> _WHAT TO DO_: Lines before the one containing "Phosphate; Pyrophosphate; Water" are left out; that line and every line after it, through the end of the records, are to be reproduced exactly.

> _EXTRACTED RECORDS_:
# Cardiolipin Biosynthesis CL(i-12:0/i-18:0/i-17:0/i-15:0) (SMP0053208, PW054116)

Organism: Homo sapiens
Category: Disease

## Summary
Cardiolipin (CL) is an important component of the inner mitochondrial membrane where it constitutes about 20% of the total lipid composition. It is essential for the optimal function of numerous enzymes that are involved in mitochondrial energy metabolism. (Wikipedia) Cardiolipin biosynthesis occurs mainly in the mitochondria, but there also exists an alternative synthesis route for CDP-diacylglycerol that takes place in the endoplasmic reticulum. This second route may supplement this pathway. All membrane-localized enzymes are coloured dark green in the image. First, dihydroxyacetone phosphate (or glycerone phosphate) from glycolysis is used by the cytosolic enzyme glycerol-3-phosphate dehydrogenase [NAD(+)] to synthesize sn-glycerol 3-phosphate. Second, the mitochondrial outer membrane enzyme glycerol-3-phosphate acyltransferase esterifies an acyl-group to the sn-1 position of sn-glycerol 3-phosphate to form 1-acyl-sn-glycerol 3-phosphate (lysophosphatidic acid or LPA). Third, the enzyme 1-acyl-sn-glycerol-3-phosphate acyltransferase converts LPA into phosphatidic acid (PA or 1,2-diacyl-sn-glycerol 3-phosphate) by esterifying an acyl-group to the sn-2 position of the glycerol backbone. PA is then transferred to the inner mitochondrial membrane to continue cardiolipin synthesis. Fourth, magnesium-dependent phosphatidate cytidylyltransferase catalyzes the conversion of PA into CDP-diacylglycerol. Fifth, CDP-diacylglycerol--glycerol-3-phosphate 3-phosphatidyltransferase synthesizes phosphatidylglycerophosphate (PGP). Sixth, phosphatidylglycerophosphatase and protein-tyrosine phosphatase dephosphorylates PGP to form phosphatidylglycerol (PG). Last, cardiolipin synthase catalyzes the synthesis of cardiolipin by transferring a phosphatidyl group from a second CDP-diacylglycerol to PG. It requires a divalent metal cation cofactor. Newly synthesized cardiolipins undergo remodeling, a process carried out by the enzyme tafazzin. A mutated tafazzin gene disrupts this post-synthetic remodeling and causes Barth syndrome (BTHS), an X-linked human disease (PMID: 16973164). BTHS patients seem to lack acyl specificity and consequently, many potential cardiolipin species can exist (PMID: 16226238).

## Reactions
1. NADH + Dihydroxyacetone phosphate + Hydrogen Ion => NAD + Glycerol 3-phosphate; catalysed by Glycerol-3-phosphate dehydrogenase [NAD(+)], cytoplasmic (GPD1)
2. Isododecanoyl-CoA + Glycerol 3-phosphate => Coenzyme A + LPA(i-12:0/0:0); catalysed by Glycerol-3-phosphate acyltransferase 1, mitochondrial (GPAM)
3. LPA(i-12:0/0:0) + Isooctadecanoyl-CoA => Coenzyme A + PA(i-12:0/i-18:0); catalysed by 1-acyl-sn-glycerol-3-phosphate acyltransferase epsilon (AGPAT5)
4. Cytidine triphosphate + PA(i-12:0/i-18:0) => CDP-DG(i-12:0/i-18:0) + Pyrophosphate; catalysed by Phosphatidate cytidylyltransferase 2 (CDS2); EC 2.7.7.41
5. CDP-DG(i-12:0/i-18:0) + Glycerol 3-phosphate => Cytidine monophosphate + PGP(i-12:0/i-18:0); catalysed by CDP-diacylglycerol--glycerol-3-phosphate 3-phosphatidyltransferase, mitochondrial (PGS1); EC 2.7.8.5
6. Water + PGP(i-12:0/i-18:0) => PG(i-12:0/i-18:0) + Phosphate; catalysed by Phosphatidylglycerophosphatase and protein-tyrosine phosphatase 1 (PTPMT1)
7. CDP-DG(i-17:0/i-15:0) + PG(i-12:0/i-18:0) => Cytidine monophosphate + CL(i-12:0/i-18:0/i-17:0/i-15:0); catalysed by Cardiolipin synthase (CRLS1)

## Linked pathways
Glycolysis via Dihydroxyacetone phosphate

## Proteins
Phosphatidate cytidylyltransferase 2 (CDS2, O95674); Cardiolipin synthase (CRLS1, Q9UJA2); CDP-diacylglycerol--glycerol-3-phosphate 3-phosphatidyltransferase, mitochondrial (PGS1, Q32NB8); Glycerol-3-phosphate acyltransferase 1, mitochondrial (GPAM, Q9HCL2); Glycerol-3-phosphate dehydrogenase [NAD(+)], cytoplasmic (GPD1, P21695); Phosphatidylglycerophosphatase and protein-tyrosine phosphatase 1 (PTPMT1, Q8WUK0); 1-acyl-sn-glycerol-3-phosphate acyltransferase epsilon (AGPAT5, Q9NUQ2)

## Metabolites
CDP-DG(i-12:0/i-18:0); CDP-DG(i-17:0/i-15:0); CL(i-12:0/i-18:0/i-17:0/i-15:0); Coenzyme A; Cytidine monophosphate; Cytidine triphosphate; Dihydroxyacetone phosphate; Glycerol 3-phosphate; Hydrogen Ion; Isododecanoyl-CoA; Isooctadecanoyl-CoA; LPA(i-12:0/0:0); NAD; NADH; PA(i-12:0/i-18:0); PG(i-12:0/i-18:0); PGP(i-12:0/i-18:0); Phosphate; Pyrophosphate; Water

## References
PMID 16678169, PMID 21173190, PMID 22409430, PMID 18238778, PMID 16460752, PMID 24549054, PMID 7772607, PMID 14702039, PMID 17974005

> _OUTPUT FOR THIS EXERCISE_:
CDP-DG(i-12:0/i-18:0); CDP-DG(i-17:0/i-15:0); CL(i-12:0/i-18:0/i-17:0/i-15:0); Coenzyme A; Cytidine monophosphate; Cytidine triphosphate; Dihydroxyacetone phosphate; Glycerol 3-phosphate; Hydrogen Ion; Isododecanoyl-CoA; Isooctadecanoyl-CoA; LPA(i-12:0/0:0); NAD; NADH; PA(i-12:0/i-18:0); PG(i-12:0/i-18:0); PGP(i-12:0/i-18:0); Phosphate; Pyrophosphate; Water

## References
PMID 16678169, PMID 21173190, PMID 22409430, PMID 18238778, PMID 16460752, PMID 24549054, PMID 7772607, PMID 14702039, PMID 17974005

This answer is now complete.